Sep 1, 2021

5 min read

1. Data Ownership: beyond data protection, towards data access control

When everyday Internet users started hearing about data in the 2010s, it seemed to be reserved to the tech-savvy despite making the headlines, primarily because of data breach scandals. There were warnings about data being lost, misused, or plainly abused, but many of us found it to be difficult to relate to: how can you lose something you never thought you had? Big tech companies that were already making an enormous profit by means of individual data were very good at hiding its value and uses.

In 2021, society is better informed, but the situation itself hasn’t changed much. Facebook’s default response to any data breach scandal is ‘We need to do better’ since 2016, yet more than 533 million Facebook users’ personal information was leaked this year. There were many others, including the LinkedIn data breach when data associated with 700 million of its users was posted for sale in a Dark Web forum in June and the Microsoft Exchange Server data breach in March, with over 30 thousand organisations being exposed.

The fact that these attacks continue to happen highlights the enormous market for data and its associated value. Data that is being generated today is vast and precise, which means that the information that can be extracted from that data is also detailed and all-encompassing. With the gap between the physical and the virtual world quickly closing, someone having access to your data means someone having access to your life. This access is provided by more and more physical objects entering cyberspace — anything from our ovens and fridges to our cars and health monitors is now part of the network. This can bring about huge improvements to each of us individually and to the society as a whole, but can also have very real implications if someone chooses to abuse (or loses) that data.

The evident failure to safeguard individuals’ data and the increasing risks of such misuse has led to a recent technological trend, which aims to empower individuals with the capacity to manage their own data by providing anything from secure data storage to data management tools. Partly fostered and accelerated by legislations such as the General Data Protection Regulation in the European Union, it primarily focuses on giving control back to data subjects through protection and security. Whereas this, no doubt, marks a very positive shift towards an inclusive data-driven economy, it is important to consider its further implications.

Security and protection in the context of the data economy still imply a hierarchical approach — individuals need to be shielded from companies that abuse their data by other companies that safeguard it. Whereas this points to recognizing data subjects as an integral part of the market, it precludes individuals from assuming an active role. Individual involvement is still mediated, and the lack of tools for involvement means that they remain onshore while the ship continues to sail.

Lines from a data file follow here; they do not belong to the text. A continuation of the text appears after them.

Deactivation of photoactivated M opsin (OPN1MW2) by rhodopsin kinase GRK1 and C-arrestin (ARR3) in cone photoreceptors (Human)
GO-CAM causal activity model. Organism: Homo sapiens.
Gene products: ARR3, GNAT2, GRK1, OPN1MW2

Activities in causal order:
1. G protein-coupled receptor kinase activity, enabled by GRK1 [PMID 15946941]
   input: OPN1MW2 [GO_REF:0000024]
   occurs in: photoreceptor outer segment (part of retinal cone cell) [PMID 12601058]
   part of: negative regulation of opsin-mediated signaling pathway (part of desensitization of G protein-coupled receptor signaling pathway (part of photoresponse recovery)) [PMID 12601058]
   provides input for step 2 (ARR3 protein sequestering activity) [GO_REF:0000024]
2. protein sequestering activity, enabled by ARR3 [GO_REF:0000024]
   input: OPN1MW2 [GO_REF:0000024]
   occurs in: photoreceptor outer segment (part of retinal cone cell) [GO_REF:0000024]
   part of: negative regulation of opsin-mediated signaling pathway (part of desensitization of G protein-coupled receptor signaling pathway (part of photoresponse recovery)) [PMID 37268727]
   directly negatively regulates (-) step 3 (OPN1MW2 G protein-coupled photoreceptor activity) [GO_REF:0000024]
3. G protein-coupled photoreceptor activity, enabled by OPN1MW2 [PMID 15773913]
   input: GNAT2 [GO_REF:0000024]
   occurs in: cone photoreceptor disc membrane (part of retinal cone cell) [PMID 20579627]
   part of: transducin-mediated opsin signaling pathway (part of absorption of visible light (part of visual perception)) [PMID 15773913]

Furthermore, security is not without its problems. In a system so vast and so complex as the Internet, it is easy to overlook details and introduce vulnerabilities that can be easily exploited by attackers. In fact, attackers and defenders are always in a never-ending arms race. Like two sides of the same coin, one’s actions result in action from the other side, such as improved security is often an after-effect of someone exploiting a vulnerability and developers reacting to it by issuing a patch. Back in 1989, Internet security expert Gene Spafford famously said: “The only truly secure system is one that is powered off, cast in a block of concrete and sealed in a lead-lined room with armed guards — and even then I have my doubts”. What this means is that the promise of security is a promise that cannot always be fulfilled. Hence, it should not be the sole foundation on which the individual’s role in the data economy is built.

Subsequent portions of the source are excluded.